[GreenKeys] 100 Speed ITTY Channel
Jim Haynes
jhhaynes at earthlink.net
Sat Dec 18 14:47:44 EST 2010
On Sat, 18 Dec 2010, Til128 at aol.com wrote:
>
> Would anyone (especially the people on the other side of the pond) have a
> problem with expanding the line length of ITTY that is running at 100WPM to
> a 72 character line length??
>
> If so, what would be the absolute maximum length?
>
A nice thing about living in the computer age is that it is easy to be
fairly smart about dealing with line length. Seems like some numbers
I have heard are to ring the margin bell at 67 spaces with the idea of
a maximum line length of 72, or ring the bell at 72 for a maximum
length of 77. For a sprocket-feed Teletype the width of the paper is
8-1/2 inches including the edge strips. That gives you 7-1/2 inches
of paper to write on if you are going to tear off the edge strips.
It was not until quite late in the game that customers demanded paper that
would be 8-1/2 inches wide after the edge strips were torn off, so the
engineers at Teletype had a hard time but succeeded in making a sprocket
feed platen kit for the 28/35 that would allow 9-1/2 inch wide paper
including the edge strips. If only we had a time machine and could go
back and whisper in Sterling Morton's ear that he should make the platen
an inch wider on the Model 15! One reason for the wider paper was to
get the standard 8-1/2 x 11 sheet without the edge strips; another was
to be able to print all 80 columns of a data processing card record on
a single line.
But we have a lot of the original sprocket feed machines out there which
accomodate only 7-1/2 inches between the edge strips, which would give
us a maximum line length of 75 characters using 10 characters per inch
as is most common. I just pulled a sheet from a sprocket-feed machine
in my collection and find that it is set up for a left margin of about
13/16" (from the edge of the paper, not from the edge of the strip).
This allows 6-15/16 for the typed line, if centered on the paper, or a
length of 69 characters if margins are equal on both sides. Maybe you
could let it go to 72 characters, by encroaching on the right margin, or
even a few more by readjusting the left margin. I didn't check the
right margin setting.
When I say we can be smart about it with a computer, I mean we can see
where the last word on the line will end and insert a CR-LF sequence
wherever needed to prevent exceeding any line length we choose.
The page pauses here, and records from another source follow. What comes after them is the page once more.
- L-Homoserine <=> O-Succinyl-L-homoserine. Succinyl-CoA + L-Homoserine <=> CoA + O-Succinyl-L-homoserine (R01777, EC 2.3.1.46). Catalysed by homoserine O-acetyltransferase/O-succinyltransferase: ABTJ_03302.
- Succinate <=> Succinyl-CoA. ATP + Succinate + CoA <=> ADP + Orthophosphate + Succinyl-CoA (R00405, EC 6.2.1.5). Catalysed by succinyl-CoA synthetase alpha subunit: ABTJ_00760; succinyl-CoA synthetase beta subunit: ABTJ_00759.
- Succinate <=> Fumarate. Quinone + Succinate <=> Hydroquinone + Fumarate (R02164, EC 1.3.5.1). Catalysed by succinate dehydrogenase flavoprotein subunit: ABTJ_00754; succinate dehydrogenase iron-sulfur subunit: ABTJ_00755; succinate dehydrogenase cytochrome b subunit: ABTJ_00752; succinate dehydrogenase membrane anchor subunit: ABTJ_00753.
- Succinate <=> Succinyl-CoA. Succinyl-CoA + Acetate <=> Acetyl-CoA + Succinate (R10343, EC 2.8.3.18). Catalysed by succinyl-CoA:acetate CoA-transferase: ABTJ_00260.
- L-Threonine <=> 2-Oxobutanoate. L-Threonine <=> 2-Oxobutanoate + Ammonia (R00996, EC 4.3.1.19). Catalysed by threonine dehydratase: ABTJ_00671, ABTJ_01682.
- beta-Citronellol <=> (R)-(+)-Citronellal. beta-Citronellol + NAD+ <=> (R)-(+)-Citronellal + NADH + H+ (R10125, EC 1.1.1.-). Catalysed by citronellol/citronellal dehydrogenase: ABTJ_00490.
- Penicillin <=> 6-Aminopenicillanate. Penicillin + H2O <=> Carboxylate + 6-Aminopenicillanate (R02170, EC 3.5.1.11). Catalysed by penicillin G amidase: ABTJ_01745.
- Fe-coproporphyrin III <=> Coproporphyrin III. Fe-coproporphyrin III + 2 H+ <=> Coproporphyrin III + Fe2+ (R11329, EC 4.99.1.9). Catalysed by protoporphyrin/coproporphyrin ferrochelatase: ABTJ_03395.
- Aminofructose 6-phosphate <=> Iminoerythrose 4-phosphate. Aminofructose 6-phosphate + D-Ribose 5-phosphate <=> Iminoerythrose 4-phosphate + Sedoheptulose 7-phosphate (R06590, EC 2.2.1.1). Catalysed by transketolase: ABTJ_02142, ABTJ_02840, ABTJ_02841.
- Cadaverine <=> 5-Aminopentanal. Cadaverine + H2O + Oxygen <=> 5-Aminopentanal + Ammonia + Hydrogen peroxide (R06740, EC 1.4.3.21). Catalysed by primary-amine oxidase: ABTJ_01742.
- AMP <=> ADP. ATP + AMP <=> 2 ADP (R00127, EC 2.7.4.3). Catalysed by adenylate kinase: ABTJ_02788.
- IMP <=> 1-(5'-Phosphoribosyl)-5-formamido-4-imidazolecarboxamide. IMP + H2O <=> 1-(5'-Phosphoribosyl)-5-formamido-4-imidazolecarboxamide (R01127, EC 3.5.4.10). Catalysed by phosphoribosylaminoimidazolecarboxamide formyltransferase / IMP cyclohydrolase: ABTJ_01355.
- IMP <=> Xanthosine 5'-phosphate. IMP + NAD+ + H2O <=> Xanthosine 5'-phosphate + NADH + H+ (R01130, EC 1.1.1.205). Catalysed by IMP dehydrogenase: ABTJ_00163.
- Xanthosine 5'-phosphate <=> Xanthine. Xanthosine 5'-phosphate + Diphosphate <=> Xanthine + 5-Phospho-alpha-D-ribose 1-diphosphate (R02142, EC 2.4.2.22, 2.4.2.8). Catalysed by hypoxanthine phosphoribosyltransferase: ABTJ_03829; xanthine phosphoribosyltransferase: ABTJ_00463.
- Xanthosine 5'-phosphate <=> Xanthosine. Xanthosine 5'-phosphate + H2O <=> Xanthosine + Orthophosphate (R02719, EC 3.1.3.5). Catalysed by 5'-nucleotidase: ABTJ_01913; 5'/3'-nucleotidase: ABTJ_01075.
- Xanthosine <=> Xanthine. Xanthosine + Orthophosphate <=> Xanthine + alpha-D-Ribose 1-phosphate (R02297, EC 2.4.2.1). Catalysed by purine/pyrimidine-nucleoside phosphorylase: ABTJ_03451.
- L-Asparagine <=> L-Aspartate. L-Asparagine + H2O <=> L-Aspartate + Ammonia (R00485, EC 3.5.1.1, 3.5.1.38). Catalysed by L-asparaginase: ABTJ_03350; glutamin-(asparagin-)ase: ABTJ_02205.
161. cardiolipin (1-18:1, 2-16:1, 3-18:0, 4-16:1) [mitochondrial membrane] SLIME rxn (r_4124)
   cardiolipin (1-18:1, 2-16:1, 3-18:0, 4-16:1) → 1.40594 cardiolipin backbone + 0.508826 C16:1 chain + 0.284483 C18:0 chain + 0.282467 C18:1 chain  (cytoplasm)
   Note: pseudo-reaction part of the SLIMEr formalism (PR #112); units in mg/gDWh

162. cardiolipin (1-18:1, 2-16:1, 3-18:1, 4-16:1) [mitochondrial membrane] SLIME rxn (r_4125)
   cardiolipin (1-18:1, 2-16:1, 3-18:1, 4-16:1) → 1.40191 cardiolipin backbone + 0.508826 C16:1 chain + 0.564934 C18:1 chain  (cytoplasm)
   Note: pseudo-reaction part of the SLIMEr formalism (PR #112); units in mg/gDWh

163. cardiolipin (1-18:1, 2-16:1, 3-16:0, 4-18:1) [mitochondrial membrane] SLIME rxn (r_4126)
   cardiolipin (1-18:1, 2-16:1, 3-16:0, 4-18:1) → 1.40594 cardiolipin backbone + 0.256429 C16:0 chain + 0.254413 C16:1 chain + 0.564934 C18:1 chain  (cytoplasm)
   Note: pseudo-reaction part of the SLIMEr formalism (PR #112); units in mg/gDWh

164. cardiolipin (1-18:1, 2-16:1, 3-16:1, 4-18:1) [mitochondrial membrane] SLIME rxn (r_4127)
   cardiolipin (1-18:1, 2-16:1, 3-16:1, 4-18:1) → 1.40191 cardiolipin backbone + 0.508826 C16:1 chain + 0.564934 C18:1 chain  (cytoplasm)
   Note: pseudo-reaction part of the SLIMEr formalism (PR #112); units in mg/gDWh

165. cardiolipin (1-16:0, 2-18:1, 3-16:0, 4-16:1) [mitochondrial membrane] SLIME rxn (r_4128)
   cardiolipin (1-16:0, 2-18:1, 3-16:0, 4-16:1) → 1.37991 cardiolipin backbone + 0.512858 C16:0 chain + 0.254413 C16:1 chain + 0.282467 C18:1 chain  (cytoplasm)
   Note: pseudo-reaction part of the SLIMEr formalism (PR #112); units in mg/gDWh

166. cardiolipin (1-16:0, 2-18:1, 3-16:1, 4-16:1) [mitochondrial membrane] SLIME rxn (r_4129)
   cardiolipin (1-16:0, 2-18:1, 3-16:1, 4-16:1) → 1.37587 cardiolipin backbone + 0.256429 C16:0 chain + 0.508826 C16:1 chain + 0.282467 C18:1 chain  (cytoplasm)
   Note: pseudo-reaction part of the SLIMEr formalism (PR #112); units in mg/gDWh

167. cardiolipin (1-16:0, 2-18:1, 3-18:0, 4-16:1) [mitochondrial membrane] SLIME rxn (r_4130)
   cardiolipin (1-16:0, 2-18:1, 3-18:0, 4-16:1) → 1.40796 cardiolipin backbone + 0.256429 C16:0 chain + 0.254413 C16:1 chain + 0.284483 C18:0 chain + 0.282467 C18:1 chain  (cytoplasm)
   Note: pseudo-reaction part of the SLIMEr formalism (PR #112); units in mg/gDWh

168. cardiolipin (1-16:0, 2-18:1, 3-18:1, 4-16:1) [mitochondrial membrane] SLIME rxn (r_4131)
   cardiolipin (1-16:0, 2-18:1, 3-18:1, 4-16:1) → 1.40393 cardiolipin backbone + 0.256429 C16:0 chain + 0.254413 C16:1 chain + 0.564934 C18:1 chain  (cytoplasm)
   Note: pseudo-reaction part of the SLIMEr formalism (PR #112); units in mg/gDWh

169. cardiolipin (1-16:0, 2-18:1, 3-16:0, 4-18:1) [mitochondrial membrane] SLIME rxn (r_4132)
   cardiolipin (1-16:0, 2-18:1, 3-16:0, 4-18:1) → 1.40796 cardiolipin backbone + 0.512858 C16:0 chain + 0.564934 C18:1 chain  (cytoplasm)
   Note: pseudo-reaction part of the SLIMEr formalism (PR #112); units in mg/gDWh

170. cardiolipin (1-16:0, 2-18:1, 3-16:1, 4-18:1) [mitochondrial membrane] SLIME rxn (r_4133)
   cardiolipin (1-16:0, 2-18:1, 3-16:1, 4-18:1) → 1.40393 cardiolipin backbone + 0.256429 C16:0 chain + 0.254413 C16:1 chain + 0.564934 C18:1 chain  (cytoplasm)
   Note: pseudo-reaction part of the SLIMEr formalism (PR #112); units in mg/gDWh

171. cardiolipin (1-16:1, 2-18:1, 3-16:0, 4-16:1) [mitochondrial membrane] SLIME rxn (r_4134)
   cardiolipin (1-16:1, 2-18:1, 3-16:0, 4-16:1) → 1.37789 cardiolipin backbone + 0.256429 C16:0 chain + 0.508826 C16:1 chain + 0.282467 C18:1 chain  (cytoplasm)
   Note: pseudo-reaction part of the SLIMEr formalism (PR #112); units in mg/gDWh

172. cardiolipin (1-16:1, 2-18:1, 3-16:1, 4-16:1) [mitochondrial membrane] SLIME rxn (r_4135)
   cardiolipin (1-16:1, 2-18:1, 3-16:1, 4-16:1) → 1.37386 cardiolipin backbone + 0.763239 C16:1 chain + 0.282467 C18:1 chain  (cytoplasm)
   Note: pseudo-reaction part of the SLIMEr formalism (PR #112); units in mg/gDWh

173. cardiolipin (1-16:1, 2-18:1, 3-18:0, 4-16:1) [mitochondrial membrane] SLIME rxn (r_4136)
   cardiolipin (1-16:1, 2-18:1, 3-18:0, 4-16:1) → 1.40594 cardiolipin backbone + 0.508826 C16:1 chain + 0.284483 C18:0 chain + 0.282467 C18:1 chain  (cytoplasm)
   Note: pseudo-reaction part of the SLIMEr formalism (PR #112); units in mg/gDWh

174. cardiolipin (1-16:1, 2-18:1, 3-18:1, 4-16:1) [mitochondrial membrane] SLIME rxn (r_4137)
   cardiolipin (1-16:1, 2-18:1, 3-18:1, 4-16:1) → 1.40191 cardiolipin backbone + 0.508826 C16:1 chain + 0.564934 C18:1 chain  (cytoplasm)
   Note: pseudo-reaction part of the SLIMEr formalism (PR #112); units in mg/gDWh

175. cardiolipin (1-16:1, 2-18:1, 3-16:0, 4-18:1) [mitochondrial membrane] SLIME rxn (r_4138)
   cardiolipin (1-16:1, 2-18:1, 3-16:0, 4-18:1) → 1.40594 cardiolipin backbone + 0.256429 C16:0 chain + 0.254413 C16:1 chain + 0.564934 C18:1 chain  (cytoplasm)
   Note: pseudo-reaction part of the SLIMEr formalism (PR #112); units in mg/gDWh

176. cardiolipin (1-16:1, 2-18:1, 3-16:1, 4-18:1) [mitochondrial membrane] SLIME rxn (r_4139)
   cardiolipin (1-16:1, 2-18:1, 3-16:1, 4-18:1) → 1.40191 cardiolipin backbone + 0.508826 C16:1 chain + 0.564934 C18:1 chain  (cytoplasm)
   Note: pseudo-reaction part of the SLIMEr formalism (PR #112); units in mg/gDWh

177. cardiolipin (1-18:1, 2-18:1, 3-16:0, 4-16:1) [mitochondrial membrane] SLIME rxn (r_4140)
   cardiolipin (1-18:1, 2-18:1, 3-16:0, 4-16:1) → 1.40594 cardiolipin backbone + 0.256429 C16:0 chain + 0.254413 C16:1 chain + 0.564934 C18:1 chain  (cytoplasm)
   Note: pseudo-reaction part of the SLIMEr formalism (PR #112); units in mg/gDWh

178. cardiolipin (1-18:1, 2-18:1, 3-16:1, 4-16:1) [mitochondrial membrane] SLIME rxn (r_4141)
   cardiolipin (1-18:1, 2-18:1, 3-16:1, 4-16:1) → 1.40191 cardiolipin backbone + 0.508826 C16:1 chain + 0.564934 C18:1 chain  (cytoplasm)
   Note: pseudo-reaction part of the SLIMEr formalism (PR #112); units in mg/gDWh

179. cardiolipin (1-18:1, 2-18:1, 3-18:0, 4-16:1) [mitochondrial membrane] SLIME rxn (r_4142)
   cardiolipin (1-18:1, 2-18:1, 3-18:0, 4-16:1) → 1.434 cardiolipin backbone + 0.254413 C16:1 chain + 0.284483 C18:0 chain + 0.564934 C18:1 chain  (cytoplasm)
   Note: pseudo-reaction part of the SLIMEr formalism (PR #112); units in mg/gDWh

180. cardiolipin (1-18:1, 2-18:1, 3-18:1, 4-16:1) [mitochondrial membrane] SLIME rxn (r_4143)
   cardiolipin (1-18:1, 2-18:1, 3-18:1, 4-16:1) → 1.42997 cardiolipin backbone + 0.254413 C16:1 chain + 0.8474 C18:1 chain  (cytoplasm)
   Note: pseudo-reaction part of the SLIMEr formalism (PR #112); units in mg/gDWh

181. cardiolipin (1-18:1, 2-18:1, 3-16:0, 4-18:1) [mitochondrial membrane] SLIME rxn (r_4144)
   cardiolipin (1-18:1, 2-18:1, 3-16:0, 4-18:1) → 1.434 cardiolipin backbone + 0.256429 C16:0 chain + 0.8474 C18:1 chain  (cytoplasm)
   Note: pseudo-reaction part of the SLIMEr formalism (PR #112); units in mg/gDWh

182. cardiolipin (1-18:1, 2-18:1, 3-16:1, 4-18:1) [mitochondrial membrane] SLIME rxn (r_4145)
   cardiolipin (1-18:1, 2-18:1, 3-16:1, 4-18:1) → 1.42997 cardiolipin backbone + 0.254413 C16:1 chain + 0.8474 C18:1 chain  (cytoplasm)
   Note: pseudo-reaction part of the SLIMEr formalism (PR #112); units in mg/gDWh

183. cardiolipin (1-16:0, 2-16:1, 3-18:1, 4-18:1) [mitochondrial membrane] SLIME rxn (r_4146)
   cardiolipin (1-16:0, 2-16:1, 3-18:1, 4-18:1) → 1.40393 cardiolipin backbone + 0.256429 C16:0 chain + 0.254413 C16:1 chain + 0.564934 C18:1 chain  (cytoplasm)
   Note: pseudo-reaction part of the SLIMEr formalism (PR #112); units in mg/gDWh

184. cardiolipin (1-16:1, 2-16:1, 3-18:1, 4-18:1) [mitochondrial membrane] SLIME rxn (r_4147)
   cardiolipin (1-16:1, 2-16:1, 3-18:1, 4-18:1) → 1.40191 cardiolipin backbone + 0.508826 C16:1 chain + 0.564934 C18:1 chain  (cytoplasm)
   Note: pseudo-reaction part of the SLIMEr formalism (PR #112); units in mg/gDWh

185. cardiolipin (1-18:0, 2-16:1, 3-18:1, 4-18:1) [mitochondrial membrane] SLIME rxn (r_4148)
   cardiolipin (1-18:0, 2-16:1, 3-18:1, 4-18:1) → 1.43198 cardiolipin backbone + 0.254413 C16:1 chain + 0.284483 C18:0 chain + 0.564934 C18:1 chain  (cytoplasm)
   Note: pseudo-reaction part of the SLIMEr formalism (PR #112); units in mg/gDWh

186. cardiolipin (1-18:1, 2-16:1, 3-18:1, 4-18:1) [mitochondrial membrane] SLIME rxn (r_4149)
   cardiolipin (1-18:1, 2-16:1, 3-18:1, 4-18:1) → 1.42997 cardiolipin backbone + 0.254413 C16:1 chain + 0.8474 C18:1 chain  (cytoplasm)
   Note: pseudo-reaction part of the SLIMEr formalism (PR #112); units in mg/gDWh

187. cardiolipin (1-16:0, 2-18:1, 3-18:1, 4-18:1) [mitochondrial membrane] SLIME rxn (r_4150)
   cardiolipin (1-16:0, 2-18:1, 3-18:1, 4-18:1) → 1.43198 cardiolipin backbone + 0.256429 C16:0 chain + 0.8474 C18:1 chain  (cytoplasm)
   Note: pseudo-reaction part of the SLIMEr formalism (PR #112); units in mg/gDWh

188. cardiolipin (1-16:1, 2-18:1, 3-18:1, 4-18:1) [mitochondrial membrane] SLIME rxn (r_4151)
   cardiolipin (1-16:1, 2-18:1, 3-18:1, 4-18:1) → 1.42997 cardiolipin backbone + 0.254413 C16:1 chain + 0.8474 C18:1 chain  (cytoplasm)
   Note: pseudo-reaction part of the SLIMEr formalism (PR #112); units in mg/gDWh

Or we
could even hyphenate, but that may involve more smarts than we want
to invest.
Anyway, it seems that at least in the U.S. the sprocket feed possibility
limits us to an absolute maximum line length of 75 characters, because
that is as wide as the platen is. While sprocket feed is not popular,
I think we must accomodate it because that is the only kind of machine
some users will have. A 72 character limit would be a little more
comfortable; and with a computer as signal source it can be rigidly
enforced.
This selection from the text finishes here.